WHAT IS REQUIRED: Starting with the opening line of the material, restate every line word for word, and end on the line containing "Caption: WGS MeT5A".

THE DATA:
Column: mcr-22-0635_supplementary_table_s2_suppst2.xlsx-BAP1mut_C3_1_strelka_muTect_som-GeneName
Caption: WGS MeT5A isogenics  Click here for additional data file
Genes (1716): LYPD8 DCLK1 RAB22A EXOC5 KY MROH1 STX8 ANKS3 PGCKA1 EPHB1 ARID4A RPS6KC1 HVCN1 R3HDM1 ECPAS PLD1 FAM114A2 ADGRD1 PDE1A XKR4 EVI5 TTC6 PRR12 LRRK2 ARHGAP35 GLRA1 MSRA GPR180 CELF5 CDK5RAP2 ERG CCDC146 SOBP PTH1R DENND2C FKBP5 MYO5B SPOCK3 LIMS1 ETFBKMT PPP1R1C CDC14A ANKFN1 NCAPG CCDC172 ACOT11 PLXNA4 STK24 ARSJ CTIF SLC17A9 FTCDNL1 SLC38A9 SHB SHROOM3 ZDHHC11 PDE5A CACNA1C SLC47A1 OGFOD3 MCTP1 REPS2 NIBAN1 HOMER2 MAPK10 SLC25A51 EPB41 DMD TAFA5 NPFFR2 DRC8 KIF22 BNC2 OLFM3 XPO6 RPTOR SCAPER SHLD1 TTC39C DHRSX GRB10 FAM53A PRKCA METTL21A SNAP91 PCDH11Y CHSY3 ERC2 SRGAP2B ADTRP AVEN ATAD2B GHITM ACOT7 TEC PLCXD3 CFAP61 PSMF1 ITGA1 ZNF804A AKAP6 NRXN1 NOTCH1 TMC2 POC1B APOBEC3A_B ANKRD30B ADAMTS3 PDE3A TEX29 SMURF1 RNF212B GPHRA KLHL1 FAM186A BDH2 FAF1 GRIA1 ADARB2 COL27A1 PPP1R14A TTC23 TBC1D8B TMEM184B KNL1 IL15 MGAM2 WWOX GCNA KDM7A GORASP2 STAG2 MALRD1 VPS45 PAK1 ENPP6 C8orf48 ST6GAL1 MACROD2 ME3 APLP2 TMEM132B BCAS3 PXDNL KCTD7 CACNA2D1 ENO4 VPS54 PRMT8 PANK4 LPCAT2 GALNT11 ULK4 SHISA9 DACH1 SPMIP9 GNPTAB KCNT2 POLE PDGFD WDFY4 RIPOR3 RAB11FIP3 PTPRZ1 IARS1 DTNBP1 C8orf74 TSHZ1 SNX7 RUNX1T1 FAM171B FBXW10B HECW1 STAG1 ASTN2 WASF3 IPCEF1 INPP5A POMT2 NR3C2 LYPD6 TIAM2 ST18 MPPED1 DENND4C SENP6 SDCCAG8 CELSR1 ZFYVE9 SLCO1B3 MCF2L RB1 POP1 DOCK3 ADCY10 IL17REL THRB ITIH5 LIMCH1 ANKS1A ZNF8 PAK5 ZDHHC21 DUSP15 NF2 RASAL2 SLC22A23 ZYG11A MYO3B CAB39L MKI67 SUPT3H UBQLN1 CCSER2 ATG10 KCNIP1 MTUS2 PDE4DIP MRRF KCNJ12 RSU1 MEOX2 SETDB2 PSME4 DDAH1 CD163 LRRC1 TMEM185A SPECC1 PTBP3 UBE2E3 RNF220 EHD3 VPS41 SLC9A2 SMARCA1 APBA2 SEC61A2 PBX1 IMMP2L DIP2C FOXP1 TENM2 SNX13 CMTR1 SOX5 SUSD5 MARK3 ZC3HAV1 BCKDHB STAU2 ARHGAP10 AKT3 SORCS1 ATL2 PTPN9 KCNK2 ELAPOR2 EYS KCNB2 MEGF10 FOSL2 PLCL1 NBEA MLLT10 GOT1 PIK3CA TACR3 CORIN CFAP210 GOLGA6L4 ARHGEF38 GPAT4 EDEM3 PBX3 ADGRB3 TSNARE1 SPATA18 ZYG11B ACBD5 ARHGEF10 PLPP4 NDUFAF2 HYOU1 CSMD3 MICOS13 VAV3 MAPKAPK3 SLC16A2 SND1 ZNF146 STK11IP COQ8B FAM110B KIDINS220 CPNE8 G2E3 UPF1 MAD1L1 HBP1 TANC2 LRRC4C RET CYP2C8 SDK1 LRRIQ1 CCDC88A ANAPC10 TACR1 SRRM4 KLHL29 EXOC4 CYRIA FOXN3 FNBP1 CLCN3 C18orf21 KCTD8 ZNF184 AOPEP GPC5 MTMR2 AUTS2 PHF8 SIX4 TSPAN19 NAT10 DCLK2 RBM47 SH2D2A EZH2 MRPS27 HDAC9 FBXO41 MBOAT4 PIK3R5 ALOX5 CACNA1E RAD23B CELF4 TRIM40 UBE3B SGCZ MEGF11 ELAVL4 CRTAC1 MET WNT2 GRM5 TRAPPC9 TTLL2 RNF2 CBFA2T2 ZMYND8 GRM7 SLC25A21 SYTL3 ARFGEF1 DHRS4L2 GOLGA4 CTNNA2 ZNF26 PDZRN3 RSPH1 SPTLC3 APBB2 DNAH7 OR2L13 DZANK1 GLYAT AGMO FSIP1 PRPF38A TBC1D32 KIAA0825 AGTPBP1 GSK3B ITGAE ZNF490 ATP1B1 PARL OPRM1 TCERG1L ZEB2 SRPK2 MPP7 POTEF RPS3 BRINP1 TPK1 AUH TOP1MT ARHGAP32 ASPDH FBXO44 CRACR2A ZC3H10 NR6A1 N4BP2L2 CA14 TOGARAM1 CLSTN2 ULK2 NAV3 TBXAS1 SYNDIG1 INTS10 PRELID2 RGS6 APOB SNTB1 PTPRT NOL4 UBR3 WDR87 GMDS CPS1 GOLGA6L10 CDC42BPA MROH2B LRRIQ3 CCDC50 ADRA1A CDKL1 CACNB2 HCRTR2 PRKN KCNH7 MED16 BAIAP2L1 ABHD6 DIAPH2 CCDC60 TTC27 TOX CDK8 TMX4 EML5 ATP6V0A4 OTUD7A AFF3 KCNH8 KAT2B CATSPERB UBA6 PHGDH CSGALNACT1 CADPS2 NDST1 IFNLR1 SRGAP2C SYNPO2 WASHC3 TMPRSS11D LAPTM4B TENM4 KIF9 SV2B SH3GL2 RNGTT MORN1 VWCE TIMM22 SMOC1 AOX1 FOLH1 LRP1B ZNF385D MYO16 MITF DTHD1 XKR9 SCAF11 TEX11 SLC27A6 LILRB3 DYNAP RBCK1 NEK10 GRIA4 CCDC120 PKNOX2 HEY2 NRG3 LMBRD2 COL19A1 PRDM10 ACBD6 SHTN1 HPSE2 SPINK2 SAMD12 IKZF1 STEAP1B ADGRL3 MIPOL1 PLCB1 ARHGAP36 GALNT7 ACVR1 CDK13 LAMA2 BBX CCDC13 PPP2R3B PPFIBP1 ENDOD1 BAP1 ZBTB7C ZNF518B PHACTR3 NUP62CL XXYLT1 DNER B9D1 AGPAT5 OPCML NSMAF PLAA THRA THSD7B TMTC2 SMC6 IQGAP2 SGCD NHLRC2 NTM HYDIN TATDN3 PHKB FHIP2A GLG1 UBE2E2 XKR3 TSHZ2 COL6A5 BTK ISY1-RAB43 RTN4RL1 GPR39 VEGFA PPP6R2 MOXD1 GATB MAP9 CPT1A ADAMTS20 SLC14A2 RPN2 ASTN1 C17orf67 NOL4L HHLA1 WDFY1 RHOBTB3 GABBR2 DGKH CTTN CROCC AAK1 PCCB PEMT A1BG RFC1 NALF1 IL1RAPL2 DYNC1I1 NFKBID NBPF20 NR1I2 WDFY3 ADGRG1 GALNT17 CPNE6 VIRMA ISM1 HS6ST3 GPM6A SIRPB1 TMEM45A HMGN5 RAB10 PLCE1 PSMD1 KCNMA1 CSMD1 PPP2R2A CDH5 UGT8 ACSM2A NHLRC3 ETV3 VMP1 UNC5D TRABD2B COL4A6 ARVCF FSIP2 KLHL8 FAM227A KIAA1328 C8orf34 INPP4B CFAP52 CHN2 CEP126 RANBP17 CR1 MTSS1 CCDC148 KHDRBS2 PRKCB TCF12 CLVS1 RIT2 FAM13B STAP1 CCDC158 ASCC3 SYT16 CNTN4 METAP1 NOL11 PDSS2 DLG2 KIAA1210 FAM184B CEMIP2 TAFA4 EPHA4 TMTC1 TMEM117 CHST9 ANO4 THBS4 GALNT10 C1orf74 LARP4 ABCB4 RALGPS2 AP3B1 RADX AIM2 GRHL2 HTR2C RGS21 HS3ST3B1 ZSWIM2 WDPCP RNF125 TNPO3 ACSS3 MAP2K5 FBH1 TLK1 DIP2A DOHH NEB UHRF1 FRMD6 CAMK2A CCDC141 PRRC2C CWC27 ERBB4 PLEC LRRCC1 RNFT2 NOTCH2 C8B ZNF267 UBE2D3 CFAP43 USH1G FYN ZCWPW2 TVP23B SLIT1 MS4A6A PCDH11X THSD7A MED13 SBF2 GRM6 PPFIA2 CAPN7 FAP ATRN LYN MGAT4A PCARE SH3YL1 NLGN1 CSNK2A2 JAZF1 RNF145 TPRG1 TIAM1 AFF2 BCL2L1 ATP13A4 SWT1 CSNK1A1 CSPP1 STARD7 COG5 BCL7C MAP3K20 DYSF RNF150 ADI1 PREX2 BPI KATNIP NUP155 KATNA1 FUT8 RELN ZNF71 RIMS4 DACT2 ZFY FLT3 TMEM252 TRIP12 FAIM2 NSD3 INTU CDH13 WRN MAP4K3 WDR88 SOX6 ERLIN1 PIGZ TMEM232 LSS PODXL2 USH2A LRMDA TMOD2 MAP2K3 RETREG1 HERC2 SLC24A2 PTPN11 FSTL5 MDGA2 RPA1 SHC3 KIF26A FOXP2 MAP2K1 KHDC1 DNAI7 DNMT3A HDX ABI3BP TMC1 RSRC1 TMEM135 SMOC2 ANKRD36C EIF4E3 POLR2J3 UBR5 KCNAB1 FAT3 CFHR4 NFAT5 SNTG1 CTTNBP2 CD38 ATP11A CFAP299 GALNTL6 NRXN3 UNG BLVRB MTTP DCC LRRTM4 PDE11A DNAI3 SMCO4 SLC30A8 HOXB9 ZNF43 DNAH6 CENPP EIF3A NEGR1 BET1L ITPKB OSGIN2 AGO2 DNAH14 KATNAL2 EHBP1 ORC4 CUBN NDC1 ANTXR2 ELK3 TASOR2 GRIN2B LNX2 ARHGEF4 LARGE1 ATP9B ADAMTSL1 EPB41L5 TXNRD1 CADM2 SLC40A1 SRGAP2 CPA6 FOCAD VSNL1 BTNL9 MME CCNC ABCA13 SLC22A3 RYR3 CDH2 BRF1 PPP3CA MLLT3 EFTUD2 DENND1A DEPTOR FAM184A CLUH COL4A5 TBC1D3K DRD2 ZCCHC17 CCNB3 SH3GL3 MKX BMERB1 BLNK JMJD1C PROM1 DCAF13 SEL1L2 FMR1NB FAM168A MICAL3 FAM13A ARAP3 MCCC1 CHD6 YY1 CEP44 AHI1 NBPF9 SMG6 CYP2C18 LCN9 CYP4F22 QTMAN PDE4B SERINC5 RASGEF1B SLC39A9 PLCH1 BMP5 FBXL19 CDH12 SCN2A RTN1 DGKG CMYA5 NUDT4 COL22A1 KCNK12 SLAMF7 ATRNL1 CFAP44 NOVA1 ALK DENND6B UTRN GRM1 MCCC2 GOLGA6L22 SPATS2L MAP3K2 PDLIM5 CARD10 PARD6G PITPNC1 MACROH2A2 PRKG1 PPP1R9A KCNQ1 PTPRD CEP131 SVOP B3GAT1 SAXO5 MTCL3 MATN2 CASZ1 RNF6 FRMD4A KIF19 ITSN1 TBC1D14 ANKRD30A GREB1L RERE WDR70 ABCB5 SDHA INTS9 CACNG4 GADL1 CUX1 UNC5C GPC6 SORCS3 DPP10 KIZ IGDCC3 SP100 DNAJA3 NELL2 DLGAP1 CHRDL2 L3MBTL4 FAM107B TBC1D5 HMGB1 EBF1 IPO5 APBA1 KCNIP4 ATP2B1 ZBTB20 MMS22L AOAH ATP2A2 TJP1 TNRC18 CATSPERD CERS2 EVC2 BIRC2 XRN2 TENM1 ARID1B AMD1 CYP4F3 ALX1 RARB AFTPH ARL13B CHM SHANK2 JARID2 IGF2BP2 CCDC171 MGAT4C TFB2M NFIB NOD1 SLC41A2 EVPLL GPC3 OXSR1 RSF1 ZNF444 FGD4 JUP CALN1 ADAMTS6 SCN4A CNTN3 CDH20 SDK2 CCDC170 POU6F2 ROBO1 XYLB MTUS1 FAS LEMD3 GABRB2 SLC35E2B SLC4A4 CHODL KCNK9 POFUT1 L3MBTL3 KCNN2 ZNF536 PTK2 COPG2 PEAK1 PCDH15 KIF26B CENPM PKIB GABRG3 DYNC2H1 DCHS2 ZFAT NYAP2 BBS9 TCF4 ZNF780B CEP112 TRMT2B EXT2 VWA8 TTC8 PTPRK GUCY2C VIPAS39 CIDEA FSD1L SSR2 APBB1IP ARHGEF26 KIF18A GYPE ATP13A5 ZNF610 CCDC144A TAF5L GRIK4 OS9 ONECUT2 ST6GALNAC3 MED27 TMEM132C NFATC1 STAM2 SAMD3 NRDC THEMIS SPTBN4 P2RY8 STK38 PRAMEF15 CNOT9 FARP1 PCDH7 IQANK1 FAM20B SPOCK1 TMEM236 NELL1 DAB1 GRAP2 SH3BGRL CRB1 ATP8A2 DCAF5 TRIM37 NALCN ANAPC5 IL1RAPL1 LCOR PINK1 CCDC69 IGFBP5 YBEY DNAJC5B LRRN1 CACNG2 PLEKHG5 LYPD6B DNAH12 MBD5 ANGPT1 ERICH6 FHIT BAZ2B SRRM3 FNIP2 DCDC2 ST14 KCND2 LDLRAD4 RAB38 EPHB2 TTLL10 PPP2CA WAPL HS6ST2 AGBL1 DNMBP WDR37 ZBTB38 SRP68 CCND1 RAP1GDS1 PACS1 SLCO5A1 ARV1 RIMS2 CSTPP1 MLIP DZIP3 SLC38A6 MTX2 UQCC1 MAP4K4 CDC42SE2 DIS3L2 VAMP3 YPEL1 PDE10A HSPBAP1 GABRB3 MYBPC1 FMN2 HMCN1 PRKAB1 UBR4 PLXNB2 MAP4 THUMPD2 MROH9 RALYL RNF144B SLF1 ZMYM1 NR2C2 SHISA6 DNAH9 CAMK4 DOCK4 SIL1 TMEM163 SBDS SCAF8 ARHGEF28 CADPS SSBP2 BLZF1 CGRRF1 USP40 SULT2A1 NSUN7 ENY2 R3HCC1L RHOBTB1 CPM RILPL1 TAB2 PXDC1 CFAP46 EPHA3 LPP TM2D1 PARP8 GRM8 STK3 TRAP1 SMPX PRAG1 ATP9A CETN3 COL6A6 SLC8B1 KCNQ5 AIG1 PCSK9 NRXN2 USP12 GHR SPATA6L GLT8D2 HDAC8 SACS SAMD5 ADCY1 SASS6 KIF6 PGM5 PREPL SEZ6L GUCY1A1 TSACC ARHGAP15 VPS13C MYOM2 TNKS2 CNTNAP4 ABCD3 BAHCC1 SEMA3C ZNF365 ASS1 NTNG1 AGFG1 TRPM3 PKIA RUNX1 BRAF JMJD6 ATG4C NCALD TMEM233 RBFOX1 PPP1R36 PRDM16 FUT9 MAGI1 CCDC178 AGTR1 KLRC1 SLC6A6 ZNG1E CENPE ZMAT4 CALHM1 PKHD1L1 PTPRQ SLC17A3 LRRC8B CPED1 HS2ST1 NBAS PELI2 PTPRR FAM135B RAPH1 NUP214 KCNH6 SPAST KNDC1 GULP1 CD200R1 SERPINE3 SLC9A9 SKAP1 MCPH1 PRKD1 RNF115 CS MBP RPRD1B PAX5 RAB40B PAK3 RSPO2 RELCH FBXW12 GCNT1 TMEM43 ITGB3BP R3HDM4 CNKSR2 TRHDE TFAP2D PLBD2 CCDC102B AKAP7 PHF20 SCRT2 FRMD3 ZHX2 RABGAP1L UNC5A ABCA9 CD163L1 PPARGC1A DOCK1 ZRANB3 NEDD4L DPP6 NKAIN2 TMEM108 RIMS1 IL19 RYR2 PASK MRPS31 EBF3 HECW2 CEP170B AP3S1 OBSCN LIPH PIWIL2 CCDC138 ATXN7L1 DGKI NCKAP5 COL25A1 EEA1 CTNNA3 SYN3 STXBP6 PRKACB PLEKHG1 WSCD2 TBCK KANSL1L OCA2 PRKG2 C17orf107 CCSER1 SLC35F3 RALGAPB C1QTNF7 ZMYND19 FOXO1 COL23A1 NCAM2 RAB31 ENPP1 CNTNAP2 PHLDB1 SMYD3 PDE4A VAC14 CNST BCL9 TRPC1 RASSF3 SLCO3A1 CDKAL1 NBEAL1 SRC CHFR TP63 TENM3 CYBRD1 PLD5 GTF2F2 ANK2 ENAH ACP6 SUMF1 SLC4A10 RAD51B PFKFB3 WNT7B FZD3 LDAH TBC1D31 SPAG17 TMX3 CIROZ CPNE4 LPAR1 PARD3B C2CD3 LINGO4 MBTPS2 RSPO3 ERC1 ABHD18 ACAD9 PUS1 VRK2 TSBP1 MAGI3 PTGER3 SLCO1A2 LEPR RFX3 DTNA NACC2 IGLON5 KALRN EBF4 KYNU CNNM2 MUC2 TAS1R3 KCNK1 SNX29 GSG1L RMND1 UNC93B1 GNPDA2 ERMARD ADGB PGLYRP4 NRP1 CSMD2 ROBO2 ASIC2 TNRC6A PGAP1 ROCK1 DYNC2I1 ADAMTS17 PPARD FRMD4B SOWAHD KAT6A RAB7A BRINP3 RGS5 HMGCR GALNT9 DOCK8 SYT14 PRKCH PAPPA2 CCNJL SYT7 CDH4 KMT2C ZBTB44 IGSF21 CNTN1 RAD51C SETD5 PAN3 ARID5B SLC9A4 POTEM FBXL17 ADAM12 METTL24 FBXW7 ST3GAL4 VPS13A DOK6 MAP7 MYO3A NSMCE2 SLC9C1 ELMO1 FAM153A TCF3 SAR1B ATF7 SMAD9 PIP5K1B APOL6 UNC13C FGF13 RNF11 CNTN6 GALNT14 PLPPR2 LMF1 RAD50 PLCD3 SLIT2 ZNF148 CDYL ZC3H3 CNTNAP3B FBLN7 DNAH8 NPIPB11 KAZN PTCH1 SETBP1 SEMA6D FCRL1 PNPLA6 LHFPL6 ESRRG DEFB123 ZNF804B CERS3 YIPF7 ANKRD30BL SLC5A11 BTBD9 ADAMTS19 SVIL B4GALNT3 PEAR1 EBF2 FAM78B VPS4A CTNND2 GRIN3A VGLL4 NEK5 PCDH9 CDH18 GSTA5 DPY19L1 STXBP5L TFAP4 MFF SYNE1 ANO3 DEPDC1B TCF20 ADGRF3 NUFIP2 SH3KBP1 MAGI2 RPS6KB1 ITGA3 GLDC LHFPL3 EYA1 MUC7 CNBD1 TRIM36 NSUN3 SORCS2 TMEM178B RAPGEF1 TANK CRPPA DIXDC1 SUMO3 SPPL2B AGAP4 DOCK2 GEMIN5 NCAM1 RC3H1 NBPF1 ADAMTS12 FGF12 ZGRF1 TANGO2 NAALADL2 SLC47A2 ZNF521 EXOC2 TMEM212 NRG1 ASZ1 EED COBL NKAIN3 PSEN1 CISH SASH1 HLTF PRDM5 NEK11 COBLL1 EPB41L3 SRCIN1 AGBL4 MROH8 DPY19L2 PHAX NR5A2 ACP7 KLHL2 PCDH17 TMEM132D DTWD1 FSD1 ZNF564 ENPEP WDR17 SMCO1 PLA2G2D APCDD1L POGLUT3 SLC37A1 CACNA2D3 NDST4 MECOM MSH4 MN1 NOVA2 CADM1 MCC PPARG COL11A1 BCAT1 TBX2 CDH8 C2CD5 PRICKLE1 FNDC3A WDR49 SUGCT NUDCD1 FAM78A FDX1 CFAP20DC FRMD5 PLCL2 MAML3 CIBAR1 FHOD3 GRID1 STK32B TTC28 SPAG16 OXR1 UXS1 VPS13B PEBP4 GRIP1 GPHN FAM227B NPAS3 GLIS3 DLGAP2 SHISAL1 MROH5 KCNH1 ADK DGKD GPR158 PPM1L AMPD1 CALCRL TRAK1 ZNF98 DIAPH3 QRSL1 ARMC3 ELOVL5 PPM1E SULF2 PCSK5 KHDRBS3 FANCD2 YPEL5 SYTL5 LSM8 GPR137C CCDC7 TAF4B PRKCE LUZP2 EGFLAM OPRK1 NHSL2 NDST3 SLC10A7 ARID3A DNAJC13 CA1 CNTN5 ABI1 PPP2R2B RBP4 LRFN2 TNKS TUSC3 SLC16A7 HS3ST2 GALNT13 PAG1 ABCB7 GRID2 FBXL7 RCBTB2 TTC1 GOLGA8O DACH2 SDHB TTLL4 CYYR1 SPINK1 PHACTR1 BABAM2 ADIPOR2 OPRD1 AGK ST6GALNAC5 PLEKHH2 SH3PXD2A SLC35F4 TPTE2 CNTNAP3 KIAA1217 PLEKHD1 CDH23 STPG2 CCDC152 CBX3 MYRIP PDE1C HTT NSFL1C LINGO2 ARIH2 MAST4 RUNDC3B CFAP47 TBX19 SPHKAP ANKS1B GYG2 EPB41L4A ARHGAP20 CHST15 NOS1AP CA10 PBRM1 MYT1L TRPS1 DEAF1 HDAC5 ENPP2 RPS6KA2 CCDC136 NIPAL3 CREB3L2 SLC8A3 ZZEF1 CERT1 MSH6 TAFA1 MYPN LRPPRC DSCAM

ANSWER BELOW:
Column: mcr-22-0635_supplementary_table_s2_suppst2.xlsx-BAP1mut_C3_1_strelka_muTect_som-GeneName
Caption: WGS MeT5A isogenics  Click here for additional data file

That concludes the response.